CEO Michael Leiters: “An Indispensable Foundation”

Porsche’s CEO, Michael Leiters, isn’t sugarcoating the news. In a statement to employees, Leiters described the cuts as “an indispensable foundation for a successful realignment.” The subtext is clear: Porsche overextended itself chasing adjacent markets, and now it’s paying the price.

The numbers back him up. Porsche’s Q1 2026 financial results have taken a brutal hit. A massive slump in demand from China – once Porsche’s largest single market – has collided with new US tariffs on European imports. The result is a balance sheet that CFO Lutz Meschke recently called “unsatisfactory” in an internal memo. By ditching the e-bike, battery, and software side projects, Porsche hopes to save hundreds of millions annually and refocus every engineering hour on its core sports car lineup – including the upcoming all-electric Cayenne and next-gen 911 hybrid.

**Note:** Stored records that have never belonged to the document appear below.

Multi-process regulation > SnRK1-kinase regulatory system > SnRK1 protein kinase complex > regulatory subunit gamma
Oryza sativa Japonica Group, MapMan bin assignment (MapMan store resource 541)

Identifier: 27.3.1.3
Parent terms: is a Multi-process regulation > SnRK1-kinase regulatory system > SnRK1 protein kinase complex

Genes assigned to this bin (4):
- LOC4326596 (SNF1-related protein kinase regulatory subunit gamma-1)
- LOC4327659 (SNF1-related protein kinase regulatory subunit gamma-1-like)
- LOC4327751 (SNF1-related protein kinase regulatory subunit gamma-1)
- LOC4335640 (SNF1-related protein kinase regulatory subunit gamma-1)
# Chromatin organisation > post-translational histone modification > histone deacetylation > HD2 histone deacetylase

Organism: Punica granatum
Source: MapMan bin assignment (PLAZA 5.0)

Genes assigned to this bin (2):
- PGR102G0030
- PGR119G1578

Identifier: 12.3.2.2
Parent terms: is a Chromatin organisation > post-translational histone modification > histone deacetylation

What This Means for Workers and the Industry

For the 500+ employees affected, the news is devastating. Works councils in Ottobrunn and Pforzheim have already demanded a “socially acceptable transition,” including severance packages and outplacement services. Porsche has pledged to work with local labor authorities, but no detailed plan has been released.

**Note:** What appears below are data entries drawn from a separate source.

Fatty acid biosynthesis - Ralstonia pickettii DTP0602
KEGG pathway rpj00061
Organism: Ralstonia pickettii DTP0602 (Prokaryotes > Bacteria > Betaproteobacteria > Ralstonia)
Class: Metabolism > Lipid metabolism

[Fatty acid biosynthesis, elongation (module M00083, complete in this genome)]
1. Acetyl-[acyl-carrier protein] + Malonyl-[acyl-carrier protein] => Acetoacetyl-[acp]. Acetyl-[acyl-carrier protein] + Malonyl-[acyl-carrier protein] <=> Acetoacetyl-[acp] + CO2 + Acyl-carrier protein (R04355, EC 2.3.1.179, 2.3.1.41). Catalysed by 3-oxoacyl-[acyl-carrier-protein] synthase I: N234_34085, N234_29990; 3-oxoacyl-[acyl-carrier-protein] synthase II: N234_14595, N234_34100.
2. Acetoacetyl-[acp] <=> (3R)-3-Hydroxybutanoyl-[acyl-carrier protein]. (3R)-3-Hydroxybutanoyl-[acyl-carrier protein] + NADP+ <=> Acetoacetyl-[acp] + NADPH + H+ (R04533, EC 1.1.1.100). Catalysed by 3-oxoacyl-[acyl-carrier protein] reductase: fabG (N234_03760), N234_17975, N234_21385, N234_35185, N234_04365, N234_37195, N234_36645, fabG (N234_21065), N234_14605, N234_27635, N234_06380, fabG (N234_34095), N234_34565, N234_22395, N234_35190, N234_21870.
3. (3R)-3-Hydroxybutanoyl-[acyl-carrier protein] <=> But-2-enoyl-[acyl-carrier protein]. (3R)-3-Hydroxybutanoyl-[acyl-carrier protein] <=> But-2-enoyl-[acyl-carrier protein] + H2O (R04428, EC 4.2.1.59). Catalysed by 3-hydroxyacyl-[acyl-carrier-protein] dehydratase: fabZ (N234_11405).
4. But-2-enoyl-[acyl-carrier protein] <=> Butyryl-[acp]. Butyryl-[acp] + NAD+ <=> But-2-enoyl-[acyl-carrier protein] + NADH + H+ (R04429, EC 1.3.1.9). Catalysed by enoyl-[acyl-carrier protein] reductase I: N234_03370, N234_13915. Alternatively: Butyryl-[acp] + NADP+ <=> But-2-enoyl-[acyl-carrier protein] + NADPH + H+ (R04430, EC 1.3.1.10). Catalysed by enoyl-[acyl-carrier protein] reductase I: N234_03370, N234_13915.
5. Butyryl-[acp] + Malonyl-[acyl-carrier protein] => 3-Oxohexanoyl-[acp]. Butyryl-[acp] + Malonyl-[acyl-carrier protein] <=> 3-Oxohexanoyl-[acp] + CO2 + Acyl-carrier protein (R04952, EC 2.3.1.179, 2.3.1.41). Catalysed by 3-oxoacyl-[acyl-carrier-protein] synthase I: N234_34085, N234_29990; 3-oxoacyl-[acyl-carrier-protein] synthase II: N234_14595, N234_34100.
6. 3-Oxohexanoyl-[acp] <=> (3R)-3-Hydroxyhexanoyl-[acyl-carrier protein]. (3R)-3-Hydroxyhexanoyl-[acyl-carrier protein] + NADP+ <=> 3-Oxohexanoyl-[acp] + NADPH + H+ (R04953, EC 1.1.1.100). Catalysed by 3-oxoacyl-[acyl-carrier protein] reductase: fabG, N234_17975, N234_21385, N234_35185, N234_04365, N234_37195, N234_36645, N234_14605, N234_27635, N234_06380, N234_34565, N234_22395, N234_35190, N234_21870.
7. (3R)-3-Hydroxyhexanoyl-[acyl-carrier protein] <=> trans-Hex-2-enoyl-[acp]. (3R)-3-Hydroxyhexanoyl-[acyl-carrier protein] <=> trans-Hex-2-enoyl-[acp] + H2O (R04954, EC 4.2.1.59). Catalysed by 3-hydroxyacyl-[acyl-carrier-protein] dehydratase: fabZ.
8. trans-Hex-2-enoyl-[acp] <=> Hexanoyl-[acp]. Hexanoyl-[acp] + NAD+ <=> trans-Hex-2-enoyl-[acp] + NADH + H+ (R04955, EC 1.3.1.9). Catalysed by enoyl-[acyl-carrier protein] reductase I: N234_03370, N234_13915. Alternatively: Hexanoyl-[acp] + NADP+ <=> trans-Hex-2-enoyl-[acp] + NADPH + H+ (R04956, EC 1.3.1.10). Catalysed by enoyl-[acyl-carrier protein] reductase I: N234_03370, N234_13915.
9. Hexanoyl-[acp] + Malonyl-[acyl-carrier protein] => 3-Oxooctanoyl-[acp]. Hexanoyl-[acp] + Malonyl-[acyl-carrier protein] <=> 3-Oxooctanoyl-[acp] + CO2 + Acyl-carrier protein (R04957, EC 2.3.1.179, 2.3.1.41). Catalysed by 3-oxoacyl-[acyl-carrier-protein] synthase I: N234_34085, N234_29990; 3-oxoacyl-[acyl-carrier-protein] synthase II: N234_14595, N234_34100.
10. 3-Oxooctanoyl-[acp] <=> (3R)-3-Hydroxyoctanoyl-[acyl-carrier protein]. (3R)-3-Hydroxyoctanoyl-[acyl-carrier protein] + NADP+ <=> 3-Oxooctanoyl-[acp] + NADPH + H+ (R04536, EC 1.1.1.100). Catalysed by 3-oxoacyl-[acyl-carrier protein] reductase: fabG, N234_17975, N234_21385, N234_35185, N234_04365, N234_37195, N234_36645, N234_14605, N234_27635, N234_06380, N234_34565, N234_22395, N234_35190, N234_21870.
11. (3R)-3-Hydroxyoctanoyl-[acyl-carrier protein] <=> trans-Oct-2-enoyl-[acp]. (3R)-3-Hydroxyoctanoyl-[acyl-carrier protein] <=> trans-Oct-2-enoyl-[acp] + H2O (R04537, EC 4.2.1.59). Catalysed by 3-hydroxyacyl-[acyl-carrier-protein] dehydratase: fabZ.
12. trans-Oct-2-enoyl-[acp] <=> Octanoyl-[acp]. Octanoyl-[acp] + NAD+ <=> trans-Oct-2-enoyl-[acp] + NADH + H+ (R04958, EC 1.3.1.9). Catalysed by enoyl-[acyl-carrier protein] reductase I: N234_03370, N234_13915. Alternatively: Octanoyl-[acp] + NADP+ <=> trans-Oct-2-enoyl-[acp] + NADPH + H+ (R04959, EC 1.3.1.10). Catalysed by enoyl-[acyl-carrier protein] reductase I: N234_03370, N234_13915.
13. Octanoyl-[acp] + Malonyl-[acyl-carrier protein] => 3-Oxodecanoyl-[acp]. Octanoyl-[acp] + Malonyl-[acyl-carrier protein] <=> 3-Oxodecanoyl-[acp] + CO2 + Acyl-carrier protein (R04960, EC 2.3.1.179, 2.3.1.41). Catalysed by 3-oxoacyl-[acyl-carrier-protein] synthase I: N234_34085, N234_29990; 3-oxoacyl-[acyl-carrier-protein] synthase II: N234_14595, N234_34100.
14. 3-Oxodecanoyl-[acp] <=> (3R)-3-Hydroxydecanoyl-[acyl-carrier protein]. (3R)-3-Hydroxydecanoyl-[acyl-carrier protein] + NADP+ <=> 3-Oxodecanoyl-[acp] + NADPH (R04534, EC 1.1.1.100). Catalysed by 3-oxoacyl-[acyl-carrier protein] reductase: fabG, N234_17975, N234_21385, N234_35185, N234_04365, N234_37195, N234_36645, N234_14605, N234_27635, N234_06380, N234_34565, N234_22395, N234_35190, N234_21870.
15. (3R)-3-Hydroxydecanoyl-[acyl-carrier protein] <=> trans-Dec-2-enoyl-[acp]. (3R)-3-Hydroxydecanoyl-[acyl-carrier protein] <=> trans-Dec-2-enoyl-[acp] + H2O (R04535, EC 4.2.1.59). Catalysed by 3-hydroxyacyl-[acyl-carrier-protein] dehydratase: fabZ.
16. trans-Dec-2-enoyl-[acp] <=> Decanoyl-[acp]. Decanoyl-[acp] + NAD+ <=> trans-Dec-2-enoyl-[acp] + NADH + H+ (R04961, EC 1.3.1.9). Catalysed by enoyl-[acyl-carrier protein] reductase I: N234_03370, N234_13915. Alternatively: Decanoyl-[acp] + NADP+ <=> trans-Dec-2-enoyl-[acp] + NADPH + H+ (R04962, EC 1.3.1.10). Catalysed by enoyl-[acyl-carrier protein] reductase I: N234_03370, N234_13915.
17. Decanoyl-[acp] + Malonyl-[acyl-carrier protein] => 3-Oxododecanoyl-[acp]. Decanoyl-[acp] + Malonyl-[acyl-carrier protein] <=> 3-Oxododecanoyl-[acp] + CO2 + Acyl-carrier protein (R04963, EC 2.3.1.179, 2.3.1.41). Catalysed by 3-oxoacyl-[acyl-carrier-protein] synthase I: N234_34085, N234_29990; 3-oxoacyl-[acyl-carrier-protein] synthase II: N234_14595, N234_34100.
18. 3-Oxododecanoyl-[acp] <=> (3R)-3-Hydroxydodecanoyl-[acyl-carrier protein]. (3R)-3-Hydroxydodecanoyl-[acyl-carrier protein] + NADP+ <=> 3-Oxododecanoyl-[acp] + NADPH + H+ (R04964, EC 1.1.1.100). Catalysed by 3-oxoacyl-[acyl-carrier protein] reductase: fabG, N234_17975, N234_21385, N234_35185, N234_04365, N234_37195, N234_36645, N234_14605, N234_27635, N234_06380, N234_34565, N234_22395, N234_35190, N234_21870.
19. (3R)-3-Hydroxydodecanoyl-[acyl-carrier protein] <=> trans-Dodec-2-enoyl-[acp]. (3R)-3-Hydroxydodecanoyl-[acyl-carrier protein] <=> trans-Dodec-2-enoyl-[acp] + H2O (R04965, EC 4.2.1.59). Catalysed by 3-hydroxyacyl-[acyl-carrier-protein] dehydratase: fabZ.
20. trans-Dodec-2-enoyl-[acp] <=> Dodecanoyl-[acyl-carrier protein]. Dodecanoyl-[acyl-carrier protein] + NAD+ <=> trans-Dodec-2-enoyl-[acp] + NADH + H+ (R04724, EC 1.3.1.9). Catalysed by enoyl-[acyl-carrier protein] reductase I: N234_03370, N234_13915. Alternatively: Dodecanoyl-[acyl-carrier protein] + NADP+ <=> trans-Dodec-2-enoyl-[acp] + NADPH + H+ (R04725, EC 1.3.1.10). Catalysed by enoyl-[acyl-carrier protein] reductase I: N234_03370, N234_13915.
21. Dodecanoyl-[acyl-carrier protein] + Malonyl-[acyl-carrier protein] => 3-Oxotetradecanoyl-[acp]. Dodecanoyl-[acyl-carrier protein] + Malonyl-[acyl-carrier protein] <=> 3-Oxotetradecanoyl-[acp] + CO2 + Acyl-carrier protein (R04726, EC 2.3.1.179, 2.3.1.41). Catalysed by 3-oxoacyl-[acyl-carrier-protein] synthase I: N234_34085, N234_29990; 3-oxoacyl-[acyl-carrier-protein] synthase II: N234_14595, N234_34100.
22. 3-Oxotetradecanoyl-[acp] <=> (3R)-3-Hydroxytetradecanoyl-[acyl-carrier protein]. (3R)-3-Hydroxytetradecanoyl-[acyl-carrier protein] + NADP+ <=> 3-Oxotetradecanoyl-[acp] + NADPH + H+ (R04566, EC 1.1.1.100). Catalysed by 3-oxoacyl-[acyl-carrier protein] reductase: fabG, N234_17975, N234_21385, N234_35185, N234_04365, N234_37195, N234_36645, N234_14605, N234_27635, N234_06380, N234_34565, N234_22395, N234_35190, N234_21870.
23. (3R)-3-Hydroxytetradecanoyl-[acyl-carrier protein] <=> trans-Tetradec-2-enoyl-[acp]. (3R)-3-Hydroxytetradecanoyl-[acyl-carrier protein] <=> trans-Tetradec-2-enoyl-[acp] + H2O (R04568, EC 4.2.1.59). Catalysed by 3-hydroxyacyl-[acyl-carrier-protein] dehydratase: fabZ.
24. trans-Tetradec-2-enoyl-[acp] <=> Tetradecanoyl-[acp]. Tetradecanoyl-[acp] + NAD+ <=> trans-Tetradec-2-enoyl-[acp] + NADH + H+ (R04966, EC 1.3.1.9). Catalysed by enoyl-[acyl-carrier protein] reductase I: N234_03370, N234_13915. Alternatively: Tetradecanoyl-[acp] + NADP+ <=> trans-Tetradec-2-enoyl-[acp] + NADPH + H+ (R04967, EC 1.3.1.10). Catalysed by enoyl-[acyl-carrier protein] reductase I: N234_03370, N234_13915.
25. Tetradecanoyl-[acp] + Malonyl-[acyl-carrier protein] => 3-Oxohexadecanoyl-[acp]. Tetradecanoyl-[acp] + Malonyl-[acyl-carrier protein] <=> 3-Oxohexadecanoyl-[acp] + CO2 + Acyl-carrier protein (R04968, EC 2.3.1.179, 2.3.1.41). Catalysed by 3-oxoacyl-[acyl-carrier-protein] synthase I: N234_34085, N234_29990; 3-oxoacyl-[acyl-carrier-protein] synthase II: N234_14595, N234_34100.
26. 3-Oxohexadecanoyl-[acp] <=> (3R)-3-Hydroxypalmitoyl-[acyl-carrier protein]. (3R)-3-Hydroxypalmitoyl-[acyl-carrier protein] + NADP+ <=> 3-Oxohexadecanoyl-[acp] + NADPH + H+ (R04543, EC 1.1.1.100). Catalysed by 3-oxoacyl-[acyl-carrier protein] reductase: fabG, N234_17975, N234_21385, N234_35185, N234_04365, N234_37195, N234_36645, N234_14605, N234_27635, N234_06380, N234_34565, N234_22395, N234_35190, N234_21870.
27. (3R)-3-Hydroxypalmitoyl-[acyl-carrier protein] <=> trans-Hexadec-2-enoyl-[acp]. (3R)-3-Hydroxypalmitoyl-[acyl-carrier protein] <=> trans-Hexadec-2-enoyl-[acp] + H2O (R04544, EC 4.2.1.59). Catalysed by 3-hydroxyacyl-[acyl-carrier-protein] dehydratase: fabZ.
28. trans-Hexadec-2-enoyl-[acp] <=> Hexadecanoyl-[acp]. Hexadecanoyl-[acp] + NAD+ <=> trans-Hexadec-2-enoyl-[acp] + NADH + H+ (R04969, EC 1.3.1.9). Catalysed by enoyl-[acyl-carrier protein] reductase I: N234_03370, N234_13915. Alternatively: Hexadecanoyl-[acp] + NADP+ <=> trans-Hexadec-2-enoyl-[acp] + NADPH + H+ (R04970, EC 1.3.1.10). Catalysed by enoyl-[acyl-carrier protein] reductase I: N234_03370, N234_13915.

For the broader automotive industry, Porsche’s retreat sends a sobering signal. If a brand with near-limitless pricing power can’t make e-bikes or niche batteries work, what chance do smaller players have? The era of “diversification at all costs” appears to be ending. Instead, automakers are rediscovering an old truth: focus on what you do best, and cut everything else.

Bottom line: Porsche is no longer pretending to be a micromobility or battery startup. It’s a sports car company again – and it’s willing to sacrifice 500+ jobs to prove it.